WELLINGTON (Reuters) - New Zealand will go ahead with its first partial sale of a state power company early next year after rejecting the idea of special concessions for indigenous people, the prime minister said on Monday, raising the prospect of a legal fight.

Maori groups have threatened legal action over the decision, which could stall a three to five-year program worth up to NZ$7 billion ($5.6 billion) to sell minority stakes in three power companies, a coal miner, and the national airline, to help to cut debt and return the budget to surplus by 2015.

Prime Minister John Key said his center-right government would proceed with the sale of a minority stake in Mighty River Power between March and June next year, regardless of the threat of legal action.

"That's entirely a matter for them. From the government's perspective, it would not be unexpected," he said in a statement.

The government is aiming to sell a stake in a second power company, either Genesis Energy or Meridian Energy, by the end of next year.

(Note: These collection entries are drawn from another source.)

Transport of Decanoate (n-C10:0) into the cell by diffusion (reversible) | Decanoate (N-C10:0) [cytoplasm] → Decanoate (N-C10:0) [extracellular] | several | - | Slc27a2 | -
Transport of Decanoate (n-C10:0) into the E.R. by diffusion | Decanoate (N-C10:0) [cytoplasm] → Decanoate (N-C10:0) [endoplasmic_reticulum] | several | - | - | -
Transport of Decanoate (n-C10:0) into the E.R. by diffusion (reversible) | Decanoate (N-C10:0) [endoplasmic_reticulum] → Decanoate (N-C10:0) [cytoplasm] | several | - | - | -
Fatty acid omega oxidation(MC10-->w-OHMC10)er | Decanoate (N-C10:0) + H+ + NADPH + Oxygen → H2O + NADP+ + W-Hydroxydecanoicacid | endoplasmic_reticulum | - | Cyp4f18 and Cyp4f13 | -
Transport of w-hydroxydecanoic acid by diffusion | W-Hydroxydecanoicacid [endoplasmic_reticulum] → W-Hydroxydecanoicacid [cytoplasm] | several | - | - | -
Fatty acid omega oxidation(w-OHMC10-->DC10)c | H2O + 2 NAD+ + W-Hydroxydecanoicacid → 3 H+ + 2 NADH + Sebacicacid | cytoplasm | - | Adh5 and Aldh3a2 | -
Transport of w-hydroxydecanoic acid by diffusion (reversible) | W-Hydroxydecanoicacid [cytoplasm] → W-Hydroxydecanoicacid [endoplasmic_reticulum] | several | - | - | -
Uptake of docosanoic acid by cells by diffusion | Docosanoic Acid [extracellular] → Docosanoic Acid [cytoplasm] | several | - | - | -
Uptake of docosanoic acid by cells by diffusion (reversible) | Docosanoic Acid [cytoplasm] → Docosanoic Acid [extracellular] | several | - | - | -
Transport of Docosanoic Acid by Diffusion | Docosanoic Acid [cytoplasm] → Docosanoic Acid [endoplasmic_reticulum] | several | - | - | -
Transport of Docosanoic Acid by Diffusion (reversible) | Docosanoic Acid [endoplasmic_reticulum] → Docosanoic Acid [cytoplasm] | several | - | - | -
Activation of docosanoic acid for transport | ATP + CoA + Docosanoic Acid → AMP + Docosanoyl Coenzyme A + Diphosphate | cytoplasm | - | Acsbg1 | -
Activation of docosanoic acid for transport | ATP + CoA + Docosanoic Acid → AMP + Docosanoyl Coenzyme A + Diphosphate | cytoplasm | - | Acsbg2 | -
Fatty Acid Omega Oxidation by Hydroxylases (C22->C22Dc), Endoplasmatic Reticulum | Docosanoic Acid + 2 H+ + 3 NADPH + 3 Oxygen → Docosanedioicacid + 4 H2O + 3 NADP+ | endoplasmic_reticulum | - | Cyp4f18 and Cyp4f13 | -
Transport of Docosanedioic Acid by Diffusion | Docosanedioicacid [endoplasmic_reticulum] → Docosanedioicacid [cytoplasm] | several | - | - | -
Transport of Docosanedioic Acid by Diffusion (reversible) | Docosanedioicacid [cytoplasm] → Docosanedioicacid [endoplasmic_reticulum] | several | - | - | -
Excretion of Docosanedioic Acid | Docosanedioicacid [cytoplasm] → Docosanedioicacid [extracellular] | several | - | - | -
Excretion of Docosanedioic Acid (reversible) | Docosanedioicacid [extracellular] → Docosanedioicacid [cytoplasm] | several | - | - | -
Fatty Acid Omega Oxidation (C22->W-Ohc22), Endoplasmatic Reticulum | Docosanoic Acid + H+ + NADPH + Oxygen → H2O + NADP+ + W-Hydroxydocosanoicacid | endoplasmic_reticulum | - | Cyp4f18 and Cyp4f13 | -
Transport of W-Hydroxydocosanoic Acid by Diffusion | W-Hydroxydocosanoicacid [endoplasmic_reticulum] → W-Hydroxydocosanoicacid [cytoplasm] | several | - | - | -
Fatty Acid Omega Oxidation (W-Ohc22->C22Dc) | H2O + 2 NAD+ + W-Hydroxydocosanoicacid → Docosanedioicacid + 3 H+ + 2 NADH | cytoplasm | - | Adh5 and Aldh3a2 | -
Transport of W-Hydroxydocosanoic Acid by Diffusion (reversible) | W-Hydroxydocosanoicacid [cytoplasm] → W-Hydroxydocosanoicacid [endoplasmic_reticulum] | several | - | - | -
Electron transfer flavoprotein | Electron Transfer Flavoprotein Oxidized + FADH2 → Electron Transfer Flavoprotein Reduced + FAD | mitochondrion | - | Etfb and Etfa | -
Electron transfer flavoprotein-ubiquinone oxidoreductase | Electron Transfer Flavoprotein Reduced + Ubiquinone-10 → Electron Transfer Flavoprotein Oxidized + Ubiquinol-10 | mitochondrion | - | Etfdh | -
Fatty-acid-CoA thioesterase (dodecanoate) | Lauroyl Coenzyme A + H2O → CoA + Dodecanoic Acid + H+ | cytoplasm | 3.1.2.2 | Acot7 | -
Fatty-acid-CoA thioesterase (dodecanoate) | Lauroyl Coenzyme A + H2O → CoA + Dodecanoic Acid + H+ | cytoplasm | 3.1.2.2 | Acot2 | -
Fatty-acid-CoA thioesterase (dodecanoate) | Lauroyl Coenzyme A + H2O → CoA + Dodecanoic Acid + H+ | cytoplasm | 3.1.2.2 | Baat | -
Fatty-acid-CoA thioesterase (dodecanoate) | Lauroyl Coenzyme A + H2O → CoA + Dodecanoic Acid + H+ | cytoplasm | 3.1.2.2 | Acot4 | -
Fatty-acid-CoA thioesterase (dodecanoate) | Lauroyl Coenzyme A + H2O → CoA + Dodecanoic Acid + H+ | cytoplasm | 3.1.2.2 | Acot3 | -
Fatty-acid-CoA thioesterase (dodecanoate) | Lauroyl Coenzyme A + H2O → CoA + Dodecanoic Acid + H+ | cytoplasm | 3.1.2.2 | Acot6 | -
Fatty-acid-CoA thioesterase (hexadecanoate) | H2O + Palmitoyl Coenzyme A (N-C16:0 Coenzyme A) → CoA + H+ + Hexadecanoate (N-C16:0) | cytoplasm | 3.1.2.2, 3.1.2.22 | - | -
Fatty acid  CoA ligase  hexadecanoate | ATP + CoA + Hexadecanoate (N-C16:0) → AMP + Palmitoyl Coenzyme A (N-C16:0 Coenzyme A) + Diphosphate | cytoplasm | 6.2.1.3 | Acsl3 | -
Fatty acid  CoA ligase  hexadecanoate | ATP + CoA + Hexadecanoate (N-C16:0) → AMP + Palmitoyl Coenzyme A (N-C16:0 Coenzyme A) + Diphosphate | cytoplasm | 6.2.1.3 | Acsl5 | -
Fatty acid  CoA ligase  hexadecanoate | ATP + CoA + Hexadecanoate (N-C16:0) → AMP + Palmitoyl Coenzyme A (N-C16:0 Coenzyme A) + Diphosphate | cytoplasm | 6.2.1.3 | Acsl1 | -
Fatty acid  CoA ligase  hexadecanoate | ATP + CoA + Hexadecanoate (N-C16:0) → AMP + Palmitoyl Coenzyme A (N-C16:0 Coenzyme A) + Diphosphate | cytoplasm | 6.2.1.3 | Acsl4 | -
Fatty acid  CoA ligase  hexadecanoate | ATP + CoA + Hexadecanoate (N-C16:0) → AMP + Palmitoyl Coenzyme A (N-C16:0 Coenzyme A) + Diphosphate | cytoplasm | 6.2.1.3 | Acsbg2 | -
Fatty-acid-CoA thioesterase (hexadecenoate) | H2O + Palmitoleyl Coenzyme A → CoA + H+ + Hexadecenoate (N-C16:1) | cytoplasm | - | Acot7 | -
Fatty acid  CoA ligase  hexadecenoate | ATP + CoA + Hexadecenoate (N-C16:1) → AMP + Palmitoleyl Coenzyme A + Diphosphate | cytoplasm | - | Acsl1 | -
Fatty-acid-CoA thioesterase (hexadecenoate) | H2O + Palmitoleyl Coenzyme A → CoA + H+ + Hexadecenoate (N-C16:1) | cytoplasm | - | Acot2 | -
Fatty acid  CoA ligase  hexadecenoate | ATP + CoA + Hexadecenoate (N-C16:1) → AMP + Palmitoleyl Coenzyme A + Diphosphate | cytoplasm | - | Acsbg2 | -
Fatty-acid-CoA thioesterase (hexadecenoate) | H2O + Palmitoleyl Coenzyme A → CoA + H+ + Hexadecenoate (N-C16:1) | cytoplasm | - | Baat | -
EC:6.2.1.3 | ATP + CoA + Hexadecenoate (N-C16:1) → AMP + Trans-Hexadec-2-Enoyl Coenzyme A + Diphosphate | cytoplasm | - | Acsl4 | -
EC:6.2.1.3 | ATP + CoA + Hexadecenoate (N-C16:1) → AMP + Trans-Hexadec-2-Enoyl Coenzyme A + Diphosphate | cytoplasm | - | Acsl3 | -
EC:6.2.1.3 | ATP + CoA + Hexadecenoate (N-C16:1) → AMP + Trans-Hexadec-2-Enoyl Coenzyme A + Diphosphate | cytoplasm | - | Acsbg2 | -
EC:6.2.1.3 | ATP + CoA + Hexadecenoate (N-C16:1) → AMP + Trans-Hexadec-2-Enoyl Coenzyme A + Diphosphate | cytoplasm | - | Slc27a2 | -
EC:6.2.1.3 | ATP + CoA + Hexadecenoate (N-C16:1) → AMP + Trans-Hexadec-2-Enoyl Coenzyme A + Diphosphate | cytoplasm | - | Acsl1 | -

The two sales could be worth more than NZ$3 billion.

The government put the planned Mighty River stake sale on hold last month to consult with indigenous Maori tribes on options to recognize their interests in water resources.

Key said the government had rejected a suggestion from an advisory tribunal that Maori should get special rights over the management of water resources and should be given rights ahead of other shareholders in state power companies using water for generation.

It held the view that no one group owns water, and that Maori rights in particular regions could be satisfied through other measures.

In order to sweeten public opinion about the controversial sales, the government has said it will ensure New Zealanders get a preference in share sales, limit the size of individual holdings, and offer bonus shares to locals who hold shares for at least three years.